Now, how honest of you to ask me this from the front, or...

(Oh, yeah)

I remembered the story that only Mr. Carl had friends. Interpersonal skills may be significantly degraded.

(Still, I'm a platoon captain, so I think I have a decent relationship with my men and bosses)

Maybe it's also a toggle switch in work mode and private mode.

Either way, let's go here with the adult response.

"... I'm sorry for making your voice absurd earlier"

What did you think of my words, Master Crest? It remains faceless, so I don't know its intentions either.

Whatever happened, I got up from the couch I was sitting on, and... I also had a dizzy "Dizziness" with Kurakuri.

"Marie?"

After a moment of disgusting floating, I realized I was being held from the front.

"You look pale."

"I just had a little lightheadedness."

If I looked up, I could see that my eyebrows were lowered just a little and he was relieved.

"Dear Crest, just now, what I said is indisputable sincerity. That's all, remember?

At the edge of my sight, I saw Amalia with a slight expression. I thought I'd settled down because of it, but I guess I'm afraid "kigu" when I go back and have another similar development.

"... I know. I'm going to consider it positively."

To an unexpected answer, I looked up seriously and Master Crest's face.

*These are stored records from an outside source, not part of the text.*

Organism: Homo sapiens

Regulation collected from pathway and interaction resources:
1. KEAP1 (Kelch-like ECH-associated protein 1) inhibits [this gene product] [ACSN, BioGRID, DOMINO, ELM, HINT, HPRD, IntAct, KEGG, KEGG-MEDICUS, Lit-BM-17, NRF2ome, SIGNOR, SPIKE, Wang; PMID 19560419, 11909699, 14585973, 15985429, 16006525, 18757741, 20463144, 20486933, 23066931, 23645672, 23722832, 23857982, 24130096, 24512214, 26536456, 27091842, 28533375, 28939422, 29423025, 30122040, 30465941, 30576774, 30793592, 31941496, 32057361, 32159343, 34815381, 34894983, 35380342, 36038548, 36165926, 36333711, 36507835, 36657316, 36989811, 37800948, 16888629, 14517290, 15475350, 15572695, 15601839, 17015834, 19706542, 20599909, 21262351, 21383067, 22215675, 22302998, 22331464, 23727018, 23986495, 24322982, 25582950, 28638054, 29033244, 29792731, 30383469, 30473361, 30692632, 31169361, 31262713, 31851823, 32911434, 33065433, 33683866, 34526658, 34591642, 35088844, 36965071, 37187359, 11439354, 9887101, 21988832, 25684205, 35512704, 39009827, 12145307, 16449638, 16790436, 17462537, 17822677, 18387606, 18417180, 19920073, 20027226, 20421418, 20484052, 22245129, 22448038, 22558124, 23382044, 24011591, 24704364, 25628777, 26078718, 27212020, 28186440, 24997453, 31257023, 17020408, 18694732]
2. FYN (Tyrosine-protein kinase Fyn) inhibits [this gene product] [PhosphoSite, REACH, RLIMS-P, SIGNOR, SPIKE, Sparser, iPTMnet; PMID 21097520, 17403689, 19538984, 19666107, 23041058, 23434765, 23781297, 23830626, 24116287, 25534706, 26640614, 26674355, 27047795, 27230643, 27233051, 27340506, 28383481, 28708100, 29261130, 30116482, 32198118, 32245255, 32545924, 32882952, 34012501, 16513647]
3. MAFG (Transcription factor MafG) acts on [this gene product] [HINT, HPRD, HuRI, IntAct, Lit-BM-17, NRF2ome, SPIKE; PMID 32911434, 34591642, 36454022, 11013233, 9150357, 18692475, 21988832, 23661758, 25416956, 32296183, 22942279, 23737527, 24140708, 18585411, 16189514]
4. GSK3B (Glycogen synthase kinase-3 beta) acts on [this gene product] [BioGRID, HINT, PhosphoSite, REACH, RLIMS-P, Sparser, iPTMnet; PMID 22751928, 35839629, 22279539, 23025925, 23864927, 26254094, 26674355, 28128361, 29261130, 29775963, 32882952, 33243626, 33375248]
5. PRKCD (Protein kinase C delta type) activates [this gene product] [HPRD, NRF2ome, PhosphoPoint, PhosphoSite, REACH, SIGNOR, Sparser, iPTMnet, phosphoELM; PMID 12198130, 19920073, 22078747, 23275004, 23434765, 24366069, 28604588, 28638475, 28819452, 28826907, 29710809, 32863217, 33243626]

Before trying to determine whether the words were serious or not, I could see signs that Mr. Hurl was whispering "sayings" in his ear about something by summoning Mr. Amalia.

(- No way, Mr. Hurl's words, tell me as they are, or something?

Unfortunately, from the look on Master Crest's face I look up, I can't read the willingness to consider it or the pretense that I thought I was serious.

Gradually, the suspicion that it is Mr. Hull's wisdom is heightened. Rather, I just think so. Still, I took the word, so I thought I could consider it a step first, and I was mildly desperate.

But, well.

"I'm glad you did,"

If I chuckled and affirmed, Cui Yu's eyes soothed as if to stroke his chest down somehow.

Later on, I didn't forgive Master Crest, maybe I just didn't want to see that look again.

I don't even want to see your face. Get out of here.

The moment I threw that word at him, I rarely had honest emotions on Master Crest's face.

That, by analogy... is the look of a lost man who can no longer help himself.

It's like you've chosen the wrong path, but now you realize you can't go back, like you've lost hope.

It's like just one person, left in a place you don't know anywhere.

Neither do I. I don't remember those emotions.

I'm sure he had a similar look when I was worried about how I could have grasped people's happiness if I hadn't made a mistake, threatening Master Crest's chaser.

I just didn't want Master Crest to taste that same emotion I had.

Because that is terrible and lonely.